# [TASK DETAILS]
Copy out every line of the data where the word "Deoxyinosine" is found.

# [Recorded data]
One subsystem of Leptolyngbya_sp.O-77 (paromita98/RECONSTRUCTION-OF-GENOME-SCALE-METABOLIC-MODEL), a genome-scale metabolic model of an organism or community that the file does not name: 28 reactions and 2 genes.

- H2O + AMP => Phosphate + Adenosine in the cytosol. Adenosine 5'-monophosphate phosphohydrolase (EC 3.1.3.5), encoded by NZ_AP017367_1_789220_788393. KEGG R00183; MetaNetX MNXR102037.
- H2O + H+ + Adenosine => NH3 + Inosine in the cytosol. Adenosine aminohydrolase (EC 3.5.4.4), encoded by NZ_AP017367_1_1898637_1899503. KEGG R01560; MetaNetX MNXR95432.
- Phosphate + Inosine <=> Ribose 1-phosphate + HYXN in the cytosol. inosine:phosphate alpha-D-ribosyltransferase (EC 2.4.2.1), encoded by NZ_AP017367_1_1898637_1899503. KEGG R01863; MetaNetX MNXR103347.
- Phosphate + Deoxyinosine <=> HYXN + deoxyribose-1-phosphate in the cytosol. Deoxyinosine:orthophosphate ribosyltransferase (EC 2.4.2.1), encoded by NZ_AP017367_1_1898637_1899503. KEGG R02748; MetaNetX MNXR103348.
- Phosphate + Deoxyguanosine <=> Guanine + deoxyribose-1-phosphate in the cytosol. Deoxyguanosine:orthophosphate ribosyltransferase (EC 2.4.2.1), encoded by NZ_AP017367_1_1898637_1899503. KEGG R01969; MetaNetX MNXR103346.
- Phosphate + Guanosine <=> Ribose 1-phosphate + Guanine in the cytosol. guanosine:phosphate alpha-D-ribosyltransferase (EC 2.4.2.1), encoded by NZ_AP017367_1_1898637_1899503. KEGG R02147; MetaNetX MNXR103345.
- Phosphate + Adenosine <=> Adenine + Ribose 1-phosphate in the cytosol. Adenosine:phosphate alpha-D-ribosyltransferase (EC 2.4.2.1), encoded by NZ_AP017367_1_1898637_1899503. KEGG R01561; MetaNetX MNXR103343.
- Phosphate + Deoxyadenosine <=> Adenine + deoxyribose-1-phosphate in the cytosol. Deoxyadenosine:orthophosphate ribosyltransferase (EC 2.4.2.1), encoded by NZ_AP017367_1_1898637_1899503. KEGG R02557; MetaNetX MNXR103344.
- Phosphate + Deoxyuridine <=> Uracil + deoxyribose-1-phosphate in the cytosol. deoxyuridine:orthophosphate 2-deoxy-D-ribosyltransferase (EC 2.4.2.1), encoded by NZ_AP017367_1_1898637_1899503. KEGG R02484; MetaNetX MNXR97818.
- Phosphate + Nebularine <=> Ribose 1-phosphate + Purine in the cytosol. purine-nucleoside:phosphate ribosyltransferase (EC 2.4.2.1), encoded by NZ_AP017367_1_1898637_1899503. KEGG R08368; MetaNetX MNXR103350.
- H2O + CMP => Phosphate + Cytidine in the cytosol. Cytidine-5'-monophosphate phosphohydrolase (EC 3.1.3.5), encoded by NZ_AP017367_1_789220_788393. KEGG R00511; MetaNetX MNXR102034.
- H2O + UMP => Phosphate + Uridine in the cytosol. Uridine 5'-monophosphate phosphohydrolase (EC 3.1.3.5), encoded by NZ_AP017367_1_789220_788393. KEGG R00963; MetaNetX MNXR102032.
- H2O + IMP => Phosphate + Inosine in the cytosol. Inosine 5'-monophosphate phosphohydrolase (EC 3.1.3.5), encoded by NZ_AP017367_1_789220_788393. KEGG R01126; MetaNetX MNXR102030.
- H2O + GMP => Phosphate + Guanosine in the cytosol. Guanosine 5'-monophosphate phosphohydrolase (EC 3.1.3.5), encoded by NZ_AP017367_1_789220_788393. KEGG R01227; MetaNetX MNXR100381.
- H2O + dTMP => Phosphate + Thymidine in the cytosol. Thymidylate 5'-phosphohydrolase (EC 3.1.3.5), encoded by NZ_AP017367_1_789220_788393. KEGG R01569; MetaNetX MNXR102035.
- H2O + dCMP => Phosphate + Deoxycytidine in the cytosol. 2'-Deoxycytidine 5'-monophosphate phosphohydrolase (EC 3.1.3.5), encoded by NZ_AP017367_1_789220_788393. KEGG R01664; MetaNetX MNXR102033.
- H2O + dGMP => Phosphate + Deoxyguanosine in the cytosol. 2'-Deoxyguanosine 5'-monophosphate phosphohydrolase (EC 3.1.3.5), encoded by NZ_AP017367_1_789220_788393. KEGG R01968; MetaNetX MNXR102038.
- H2O + dAMP => Phosphate + Deoxyadenosine in the cytosol. 2'-Deoxyadenosine 5'-monophosphate phosphohydrolase (EC 3.1.3.5), encoded by NZ_AP017367_1_789220_788393. KEGG R02088; MetaNetX MNXR102036.
- H2O + H+ + Deoxyadenosine => NH3 + Deoxyinosine in the cytosol. Deoxyadenosine aminohydrolase (EC 3.5.4.4), encoded by NZ_AP017367_1_1898637_1899503. KEGG R02556; MetaNetX MNXR97076.
- H2O + dUMP => Phosphate + Deoxyuridine in the cytosol. 2'-Deoxyuridine 5'-monophosphate phosphohydrolase (EC 3.1.3.5), encoded by NZ_AP017367_1_789220_788393. KEGG R02102; MetaNetX MNXR102028.
- H2O + Nicotinamide ribonucleotide => Phosphate + N-Ribosylnicotinamide in the cytosol. Nicotinamide ribonucleotide phosphohydrolase (EC 3.1.3.5), encoded by NZ_AP017367_1_789220_788393. KEGG R02323; MetaNetX MNXR101970.
- Phosphate + N-Ribosylnicotinamide => H+ + Ribose 1-phosphate + Nicotinamide in the cytosol. N-Ribosylnicotinamide:orthophosphate ribosyltransferase (EC 2.4.2.1), encoded by NZ_AP017367_1_1898637_1899503. KEGG R02294; MetaNetX MNXR103048.
- H2O + XMP => Phosphate + Xanthosine in the cytosol. Xanthosine 5'-phosphate phosphohydrolase (EC 3.1.3.5), encoded by NZ_AP017367_1_789220_788393. KEGG R02719; MetaNetX MNXR102029.
- Phosphate + Xanthosine => Ribose 1-phosphate + XAN in the cytosol. Xanthosine:orthophosphate ribosyltransferase (EC 2.4.2.1), encoded by NZ_AP017367_1_1898637_1899503. KEGG R02297; MetaNetX MNXR103349.
- H2O + Nicotinate ribonucleotide => Phosphate + Nicotinate D-ribonucleoside in the cytosol. Nicotinate D-ribonucleotide phosphohydrolase (EC 3.1.3.5), encoded by NZ_AP017367_1_789220_788393. KEGG R03346; MetaNetX MNXR102027.
- Phosphate + Nicotinate D-ribonucleoside => H+ + Ribose 1-phosphate + Niacin in the cytosol. Nicotinate D-ribonucleoside:orthophosphate ribosyltransferase (EC 2.4.2.1), encoded by NZ_AP017367_1_1898637_1899503. KEGG R02295; MetaNetX MNXR102011.
- H2O + 5'-Ribonucleotide => Phosphate + H+ + Ribonucleoside in the cytosol. 5'-ribonucleotide phosphohydrolase (EC 3.1.3.5), encoded by NZ_AP017367_1_789220_788393. KEGG R07297; MetaNetX MNXR110972.
- H2O + dIMP => Phosphate + Deoxyinosine in the cytosol. 5'-nucleotidase (dIMP) (EC 3.1.3.5), encoded by NZ_AP017367_1_789220_788393.

Subsystem: adenosine nucleotides degradation II
parathion degradation in an organism or community that the file does not name
Subsystem of ecoli_k12 (kshitijtandon/fisabio-gapseq-workshop), a genome-scale metabolic model of an organism or community that the file does not name. It holds 3 reactions and 1 gene.

reaction | equation | compartment | EC | gene rule | PMID
rxn03721_c0: rxn03721 | H2O + DNTP <=> H+ + PNP + DETP | cytosol | 3.1.8.1 | NP_418289.1 | -
rxn03837_c0: rxn03837 | H2O + Paraoxon <=> H+ + PNP + Diethylphosphoric acid | cytosol | 3.1.8.1 | NP_418289.1 | -
rxn11584_c0: rxn11584 | H2O + Aryl dialkyl phosphate <=> H+ + Phenol + Dialkyl phosphate | cytosol | 3.1.8.1 | NP_418289.1 | -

# [RESPONSE TO THE EXERCISE]
- Phosphate + Deoxyinosine <=> HYXN + deoxyribose-1-phosphate in the cytosol. Deoxyinosine:orthophosphate ribosyltransferase (EC 2.4.2.1), encoded by NZ_AP017367_1_1898637_1899503. KEGG R02748; MetaNetX MNXR103348.
- H2O + H+ + Deoxyadenosine => NH3 + Deoxyinosine in the cytosol. Deoxyadenosine aminohydrolase (EC 3.5.4.4), encoded by NZ_AP017367_1_1898637_1899503. KEGG R02556; MetaNetX MNXR97076.
- H2O + dIMP => Phosphate + Deoxyinosine in the cytosol. 5'-nucleotidase (dIMP) (EC 3.1.3.5), encoded by NZ_AP017367_1_789220_788393.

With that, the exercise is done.